Odd Girl Out is that blog.
Beth is that girl.
She has ridiculous skills, be it photography, diy projects, or just being all around awesome.
Then there is her taste in music.  I could give her free reign and a $100 iTunes gift card, and know that every single song she chose would be in my top 100 faves.  I cannot go without mentioning how stinking hilarious she is.  Or the fierce love she has for her beautiful family. Or her smarts.  

So on this first day of November, meet Beth.  Normally I would tell you to settle in with a cup of coffee and enjoy, but then you would spit out your coffee, thus breaking your computer, and things would get all weird between us.  So set your cup away from reaching distance and enjoy.  Then when you are separated from it for a bit, visit Odd Girl Out and consider yourself lucky to have found her.

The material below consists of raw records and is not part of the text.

Fatty acid elongation in Anaplasma phagocytophilum str. HZ
Subsystem of 212042.8 (emmamglass/PATHGENN), a genome-scale metabolic model of Anaplasma phagocytophilum str. HZ. It holds 13 reactions and 2 genes.
The model file names no subsystems; reactions are grouped by the subsystem or pathway that their identifiers have in BiGG, VMH, KEGG or MetaCyc.

- 3-Oxopalmitoyl-CoA + NADH + H+ <-> (S)-3-Hydroxyhexadecanoyl-CoA + NAD in the cytosol. 3-Hydroxyacyl-Coa Dehydrogenase (C16:0) (EC 1.1.1.211, 1.1.1.35), encoded by amw:U370_02815.
- (S)-3-Hydroxyhexadecanoyl-CoA <-> (2E)-Hexadecenoyl-CoA + H2O in the cytosol. Enoyl-Coa Hydratase (C16:0) (EC 4.2.1.17, 4.2.1.74), encoded by dex:HWD60_13890.
- 3-Oxooctanoyl-CoA + NADH + H+ <-> (S)-Hydroxyoctanoyl-CoA + NAD in the cytosol. 3-Hydroxyacyl-Coa Dehydrogenase (C8:0) (EC 1.1.1.211, 1.1.1.35), encoded by amw:U370_02815.
- (S)-Hydroxyoctanoyl-CoA <-> (2E)-Octenoyl-CoA + H2O in the cytosol. Enoyl-Coa Hydratase (C8:0) (EC 4.2.1.17, 4.2.1.74), encoded by dex:HWD60_13890.
- 3-Oxodecanoyl-CoA + NADH + H+ <-> (S)-Hydroxydecanoyl-CoA + NAD in the cytosol. 3-Hydroxyacyl-Coa Dehydrogenase (C10:0) (EC 1.1.1.211, 1.1.1.35), encoded by amw:U370_02815.
- (S)-Hydroxydecanoyl-CoA <-> (2E)-Decenoyl-CoA + H2O in the cytosol. Enoyl-Coa Hydratase (C10:0) (EC 4.2.1.17, 4.2.1.74), encoded by dex:HWD60_13890.
- 3-Oxododecanoyl-CoA + NADH + H+ <-> (S)-3-Hydroxydodecanoyl-CoA + NAD in the cytosol. 3-Hydroxyacyl-Coa Dehydrogenase (C12:0) (EC 1.1.1.211, 1.1.1.35), encoded by amw:U370_02815.
- (S)-3-Hydroxydodecanoyl-CoA <-> (2E)-Dodecenoyl-CoA + H2O in the cytosol. Enoyl-Coa Hydratase (C12:0) (EC 4.2.1.17, 4.2.1.74), encoded by dex:HWD60_13890.
- 3-Oxohexanoyl-CoA + NADH + H+ <-> (S)-Hydroxyhexanoyl-CoA + NAD in the cytosol. 3-Hydroxyacyl-Coa Dehydrogenase (C6:0) (EC 1.1.1.211, 1.1.1.35), encoded by amw:U370_02815.
- (S)-Hydroxyhexanoyl-CoA <-> (2E)-Hexenoyl-CoA + H2O in the cytosol. Enoyl-Coa Hydratase (C6:0) (EC 4.2.1.-, 4.2.1.17, 4.2.1.74), encoded by dex:HWD60_13890.
- 3-Oxotetradecanoyl-CoA + NADH + H+ <-> (S)-3-Hydroxytetradecanoyl-CoA + NAD in the cytosol. 3-Hydroxyacyl-Coa Dehydrogenase (C14:0) (EC 1.1.1.211, 1.1.1.35), encoded by amw:U370_02815.
- (S)-3-Hydroxytetradecanoyl-CoA <-> (2E)-Tetradecenoyl-CoA + H2O in the cytosol. Enoyl-Coa Hydratase (C14:0) (EC 4.2.1.17, 4.2.1.74), encoded by dex:HWD60_13890.
- (S)-3-Hydroxyacyl-CoA <-> trans-2-Enoyl-CoA + H2O in the cytosol. (3S)-3-Hydroxyacyl-CoA hydro-lyase (EC 4.2.1.-, 4.2.1.134, 4.2.1.17), encoded by dex:HWD60_13890.
One subsystem of Path2Models BMID000000141162, a genome-scale metabolic model of Pseudomonas aeruginosa (strain PA7): 18 reactions and 25 genes.
The model assigns no subsystems; reactions are grouped by the KEGG pathway of their KEGG reaction. Arrows are two-way because the pipeline did not curate directions.

- H(+) + AMP + Holo-[carboxylase] ⇌ biotinyl-5'-AMP + Apo-[carboxylase] in the intracellular. Biotinyl-5'-AMP:apo-[carboxylase] ligase (AMP-forming) (EC 6.3.4.10, 6.3.4.11, 6.3.4.15, 6.3.4.9), encoded by PSPA7_0816.
- H(+) + ATP + biotin ⇌ diphosphate(3-) + biotinyl-5'-AMP in the intracellular. biotin:CoA ligase (AMP-forming) (EC 6.2.1.11, 6.3.4.10, 6.3.4.11, 6.3.4.15, 6.3.4.9), encoded by PSPA7_0816.
- diphosphate(3-) + AMP + pimeloyl-CoA(5-) ⇌ CoA + pimelate(2-) + ATP in the intracellular. 6-Carboxyhyxanoate:CoA ligase (AMP-forming) (EC 6.2.1.14), encoded by MetaCyc_GHMY_4367_MONOMER.
- 3 H(+) + dethiobiotin(1-) + ADP + phosphate ⇌ 7,8-diaminononanoate cation + CO(2) + ATP in the intracellular. 7,8-Diaminononanoate:carbon-dioxide cyclo-ligase (EC 6.3.3.3), encoded by PSPA7_0604 or MetaCyc_GHMY_604_MONOMER.
- H(+) + L-alanine zwitterion + pimeloyl-CoA(5-) ⇌ 8-amino-7-oxononanoic acid zwitterion + CoA + CO(2) in the intracellular. 6-Carboxyhexanoyl-CoA:L-alanine C-carboxyhexanoyltransferase (decarboxylating) (EC 2.3.1.47), encoded by PSPA7_0601 or MetaCyc_GHMY_601_MONOMER.
- 8-amino-7-oxononanoic acid zwitterion + S-adenosyl-L-methionine ⇌ 7,8-diaminononanoate cation + S-adenosyl-4-methylthio-2-oxobutanoate in the intracellular. S-Adenosyl-L-methionine:8-amino-7-oxononanoate aminotransferase (EC 2.6.1.62), encoded by PSPA7_0520 or MetaCyc_GHMY_520_MONOMER.
- 8-amino-7-oxononanoic acid zwitterion + CO(2) + holo-[acyl-carrier protein] ⇌ Pimelyl-[acyl-carrier protein] + L-alanine zwitterion in the intracellular. RXN-11484.c (EC 2.3.1.47), encoded by PSPA7_0601.
- Pimelyl-[acyl-carrier protein] + methanol ⇌ Pimelyl-[acyl-carrier protein] methyl ester + H2O in the intracellular. pimelyl-[acyl-carrier protein] methyl ester hydrolase (EC 3.1.1.85), encoded by PSPA7_0602.
- H(+) + NADPH + Enoylpimeloyl-[acp] methyl ester ⇌ Pimelyl-[acyl-carrier protein] methyl ester + NADP(+) in the intracellular. pimelyl-[acyl-carrier protein]-methyl-ester:NADP+ oxidoreductase (EC 1.3.1.10), encoded by PSPA7_3490.
- H(+) + NADPH + 3-Ketoglutaryl-[acp] methyl ester ⇌ NADP(+) + 3-Hydroxyglutaryl-[acp] methyl ester in the intracellular. 3-hydroxyglutaryl-[acp]-methyl-ester:NADP+ oxidoreductase (EC 1.1.1.100), encoded by PSPA7_0262 or PSPA7_1010 or PSPA7_2194 or PSPA7_3469 or PSPA7_3856 or PSPA7_4960 or PSPA7_5508 or PSPA7_6325.
- H2O + Enoylglutaryl-[acp] methyl ester ⇌ 3-Hydroxyglutaryl-[acp] methyl ester in the intracellular. 3-hydroxyglutaryl-[acp]-methyl-ester hydro-lyase (EC 4.2.1.59), encoded by PSPA7_1494.
- H(+) + NADPH + Enoylglutaryl-[acp] methyl ester ⇌ NADP(+) + Glutaryl-[acp] methyl ester in the intracellular. glutaryl-[acp]-methyl-ester:NADP+ oxidoreductase (EC 1.3.1.10), encoded by PSPA7_3490.
- CO(2) + holo-[acyl-carrier protein] + 3-Ketopimeloyl-[acp] methyl ester ⇌ carboxyacetyl-[acyl-carrier protein] + Glutaryl-[acp] methyl ester in the intracellular. glutaryl-[acp]-methyl-ester:malonyl-[acyl-carrier protein] C-acyltransferase (decarboxylating) (EC 2.3.1.179, 2.3.1.41), encoded by PSPA7_0172 or PSPA7_3665 or PSPA7_2196 or PSPA7_4011.
- H(+) + S-adenosyl-L-homocysteine + Malonyl-[acp] methyl ester ⇌ S-adenosyl-L-methionine + carboxyacetyl-[acyl-carrier protein] in the intracellular. S-adenosyl-L-methionine:malonyl-CoA O-methyltransferase (EC 2.1.1.197), encoded by PSPA7_0603.
- 2 H(+) + dethiobiotin(1-) + 2 S-adenosyl-L-methionine + 2 e(-) + a sulfur acceptor ⇌ biotin + 2 5'-deoxyadenosine + 2 L-methionine zwitterion in the intracellular. dethiobiotin:sulfur sulfurtransferase (EC 2.8.1.6), encoded by PSPA7_0600.
- CO(2) + holo-[acyl-carrier protein] + 3-Ketoglutaryl-[acp] methyl ester ⇌ carboxyacetyl-[acyl-carrier protein] + Malonyl-[acp] methyl ester in the intracellular. malonyl-[acyl-carrier protein]-methyl-ester:malonyl-[acyl-carrier protein] C-acyltransferase (EC 2.3.1.179, 2.3.1.41), encoded by PSPA7_0172 or PSPA7_3665 or PSPA7_2196 or PSPA7_4011.
- H(+) + NADPH + 3-Ketopimeloyl-[acp] methyl ester ⇌ NADP(+) + 3-Hydroxypimeloyl-[acp] methyl ester in the intracellular. 3-hydroxypimeloyl-[acp]-methyl-ester:NADP+ oxidoreductase (EC 1.1.1.100), encoded by PSPA7_0262 or PSPA7_1010 or PSPA7_2194 or PSPA7_3469 or PSPA7_3856 or PSPA7_4960 or PSPA7_5508 or PSPA7_6325.
- H2O + Enoylpimeloyl-[acp] methyl ester ⇌ 3-Hydroxypimeloyl-[acp] methyl ester in the intracellular. 3-hydroxypimeloyl-[acp]-methyl-ester hydro-lyase (EC 4.2.1.59), encoded by PSPA7_1494.

Subsystem: Biotin metabolism
Transport in Capnocytophaga canis
Subsystem of 1848903.5 (emmamglass/ProbioticsAndWomensHealth), a genome-scale metabolic model of Capnocytophaga canis. It holds 45 reactions.
The model file names no subsystems; reactions are grouped by the subsystem or pathway that their identifiers have in BiGG, VMH, KEGG or MetaCyc.

1. Thiamine Transport Via Abc System (rxn05177_c), EC 7.6.2.p
   Thiamin [extracellular] + H2O [extracellular] + ATP [cytosol] => ADP [cytosol] + Phosphate [cytosol] + H+ [cytosol] + Thiamin [cytosol]

2. D-fructose transport via PEP:Pyr PTS (rxn05560_c)
   D-Fructose [extracellular] + Phosphoenolpyruvate [cytosol] => Pyruvate [cytosol] + D-fructose-1-phosphate [cytosol]

3. Oxaloacetate Decarboxylase (na pump) (rxn30509_c)
   H+ [extracellular] + 2 Na+ [extracellular] + Oxaloacetate [extracellular] <=> 2 Na+ [cytosol] + CO2 [cytosol] + Pyruvate [cytosol]

4. Cotransport of L-leucine and H+ (rxn46214_c)
   2 L-Leucine [extracellular] + 2 H+ [extracellular] <=> 2 H+ [cytosol] + 2 L-Leucine [cytosol]

5. Fructose-6-phosphate transport via phosphate antiport (rxn05554_c)
   D-fructose-6-phosphate [extracellular] + 2 Phosphate [extracellular] <=> 2 Phosphate [cytosol] + D-fructose-6-phosphate [cytosol]

6. D-Fructose 6-phosphate transport via proton symport (rxn12537_c)
   H+ [extracellular] + D-fructose-6-phosphate [extracellular] <=> H+ [cytosol] + D-fructose-6-phosphate [cytosol]

7. deoxyadenosine transport via diffusion (extracellular to periplasm) (rxn08293_c)
   Deoxyadenosine [extracellular] <=> Deoxyadenosine [cytosol]

8. Tetrathionate Reductase (rxn13752_c)
   Tetrathionate [extracellular] + methymenaquinol 7 [extracellular] <=> methylmenaquinone 7 [cytosol] + 2 H2S2O3 [cytosol]

9. Sulfite Reductase (methylmenaquinone) (rxn13746_c)
   Sulfite [extracellular] + 3 methymenaquinol 7 [extracellular] <=> 3 H2O [cytosol] + H2S [cytosol] + 3 methylmenaquinone 7 [cytosol]

10. Cotransport of L-phenylalanine and H+ (rxn40745_c)
   2 L-Phenylalanine [extracellular] + 2 H+ [extracellular] <=> 2 L-Phenylalanine [cytosol] + 2 H+ [cytosol]

11. Folate Transport (Plasma Membrane) (rxn29888_c)
   Folate [extracellular] <=> Folate [cytosol]

12. Nonpolar-Amino-Acid-Transporting Atpase (rxn05168_c), EC 3.6.3.22
   L-Valine [extracellular] + H2O [extracellular] + ATP [cytosol] => ADP [cytosol] + Phosphate [cytosol] + H+ [cytosol] + L-Valine [cytosol]

13. Cotransport of L-histidine and H+ (rxn44825_c)
   2 H+ [extracellular] + 2 L-Histidine [extracellular] <=> 2 H+ [cytosol] + 2 L-Histidine [cytosol]

14. Chloride/Proton Antiport (rxn08233_c)
   2 Cl- [extracellular] + H+ [extracellular] <=> H+ [cytosol] + 2 Cl- [cytosol]

15. Light_rxn_1 (rxn31584_c)
   2 NADPH [cytosol] + O2 [cytosol] + 14 H+ [cytosol] => 2 H2O [extracellular] + 2 NADP [cytosol] + 12 H+ [extracellular]

16. Cotransport of L-methionine and H+ (rxn47471_c)
   2 L-Methionine [extracellular] + 2 H+ [extracellular] <=> 2 L-Methionine [cytosol] + 2 H+ [cytosol]

17. magnesium transport in/out via permease (no H+) (rxn05616_c), EC 1.A.35.-.-
   Mg [extracellular] <=> Mg [cytosol]

18. sulfate transport exchange via proton symport (rxn10604_c)
   Sulfite [extracellular] + H+ [extracellular] <=> H+ [cytosol] + Sulfite [cytosol]

19. Fructose transport via PEP:Pyr PTS (f6p generating) (periplasm) (rxn08535_c)
   Phosphoenolpyruvate [cytosol] + D-Fructose [extracellular] => Pyruvate [cytosol] + D-fructose-6-phosphate [cytosol]

20. TRANS-RXN0-240.cp (rxn29122_c)
   BIOT [extracellular] <=> BIOT [cytosol]

21. L-tyrosine transport via diffusion (extracellular to periplasm) (rxn09339_c)
   L-Tyrosine [extracellular] <=> L-Tyrosine [cytosol]

22. Pyridoxine active transporter (COG3601_c)
   Pyridoxol [extracellular] + H2O [cytosol] + ATP [cytosol] => ADP [cytosol] + Phosphate [cytosol] + H+ [cytosol] + Pyridoxol [cytosol]

23. Light_rxn_2 (rxn31585_c)
   3 ADP [cytosol] + 3 Phosphate [extracellular] + 14 H+ [extracellular] <=> 3 H2O [cytosol] + 3 ATP [cytosol] + 11 H+ [cytosol]

24. L-proline transport via diffusion (extracellular to periplasm) (rxn09193_c)
   L-Proline [extracellular] <=> L-Proline [cytosol]

25. manganese transport in via permease (no H+) (rxn08947_c)
   Mn2+ [extracellular] <=> Mn2+ [cytosol]

26. Pantothenate transport via diffusion (extracellular to periplasm) (rxn09166_c)
   PAN [extracellular] <=> PAN [cytosol]

27. Riboflavin permease (rxn05224_c)
   Riboflavin [extracellular] <=> Riboflavin [cytosol]

28. calcium (Ca+2) transport via diffusion (extracellular to periplasm) (rxn08186_c)
   Ca2+ [extracellular] <=> Ca2+ [cytosol]

29. JM_Cre_733 (rxn34088_c)
   Oxaloacetate [extracellular] + H+ [extracellular] + Citrate [extracellular] <=> Oxaloacetate [cytosol] + H+ [cytosol] + Citrate [cytosol]

30. TRANS-RXN-227.cm (rxn29082_c)
   Citrulline [extracellular] <=> Citrulline [cytosol]

31. tryptophan uptake (rxn05222_c)
   L-Tryptophan [extracellular] <=> L-Tryptophan [cytosol]

32. cobalt (Co+2) transport via diffusion (extracellular to periplasm) (rxn08241_c)
   Co2+ [extracellular] <=> Co2+ [cytosol]

33. deoxycytidine transport via diffusion (extracellular to periplasm) (rxn08317_c)
   Deoxycytidine [extracellular] <=> Deoxycytidine [cytosol]

34. Nicotinamide Transport (rxn10867_c)
   Nicotinamide [extracellular] <=> Nicotinamide [cytosol]

35. L-threonine transport via diffusion (extracellular to periplasm) (rxn09307_c)
   L-Threonine [extracellular] <=> L-Threonine [cytosol]

36. Cotransport of L-alanine and H+ (rxn47859_c)
   2 L-Alanine [extracellular] + 2 H+ [extracellular] <=> 2 L-Alanine [cytosol] + 2 H+ [cytosol]

37. Cotransport of L-glycine and H+ (rxn42058_c)
   2 Glycine [extracellular] + 2 H+ [extracellular] <=> 2 Glycine [cytosol] + 2 H+ [cytosol]

38. Cotransport of L-cysteine and H+ (rxn47074_c)
   2 H+ [extracellular] + 2 L-Cysteine [extracellular] <=> 2 H+ [cytosol] + 2 L-Cysteine [cytosol]

39. L-asparagine transport via ABC system (periplasm) (rxn08160_c), EC 3.6.3.21
   H2O [extracellular] + ATP [cytosol] + L-Asparagine [extracellular] => ADP [cytosol] + Phosphate [cytosol] + H+ [cytosol] + L-Asparagine [cytosol]

40. aspartate-glutamate peroxisomal shuttle (rxn09865_c)
   L-Glutamate [extracellular] + L-Aspartate [extracellular] <=> L-Glutamate [cytosol] + L-Aspartate [cytosol]

41. sodium independent glutamine/arginine exchange (rxn27379_c)
   L-Arginine [extracellular] + L-Glutamine [extracellular] <=> L-Arginine [cytosol] + L-Glutamine [cytosol]

42. L-Lysine Transport Out Via Proton Antiport Reversible (rxn05305_c)
   L-Lysine [extracellular] + H+ [extracellular] <=> L-Lysine [cytosol] + H+ [cytosol]

43. D-Glucose-ABC transport (rxn05147_c), EC 7.5.2.-
   D-Glucose [extracellular] + H2O [extracellular] + ATP [cytosol] => ADP [cytosol] + Phosphate [cytosol] + D-Glucose [cytosol] + H+ [cytosol]

44. L-isoleucine transport via diffusion (extracellular to periplasm) (rxn08747_c)
   L-Isoleucine [extracellular] <=> L-Isoleucine [cytosol]

45. Cotransport of L-serine and H+ (rxn42988_c)
   2 L-Serine [extracellular] + 2 H+ [extracellular] <=> 2 L-Serine [cytosol] + 2 H+ [cytosol]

I am very happy to be guesting on Julie's little blog.  I have been a long time reader and only recently an avid commenter.  We couldn't help but form a witty, sarcastic relationship, as we tend to share the same dry sense of humor.  That...and, we both have famous, imaginary musician boyfriends.  Julie and Dave, Glen and me.  Sometimes we double date for coffee, they do theirs iced, we do ours hot and steamy.  Unfortunately for her, I've met my imaginary, famous musician boyfriend in real life.  For really, realz. He said it's totally cool  that we maintain our imaginary relationship status.  I can safely say the same is NOT true for her.   Wah-wah.

I realize he looks like Yukon Cornelius in this photo, buy he really is hawt!  Trust me!

FYI, this post will contain a couple of subtle recommendations.  The first, and not so subtle one, is check Glen out.  Not quite as famous as Mr.Matthews, but amazing nonetheless.  You can find him by googling Glen Hansard, The Frames, The Swell Season, or 'the little film with a big heart', Once.

Moving on...

didn't know what to write about.  I figured the other guests would be sharing recipes or crafts.  But, I like to stray from the pack.  So, this is a total A.D.D post. It's aaaaaaaallover the place.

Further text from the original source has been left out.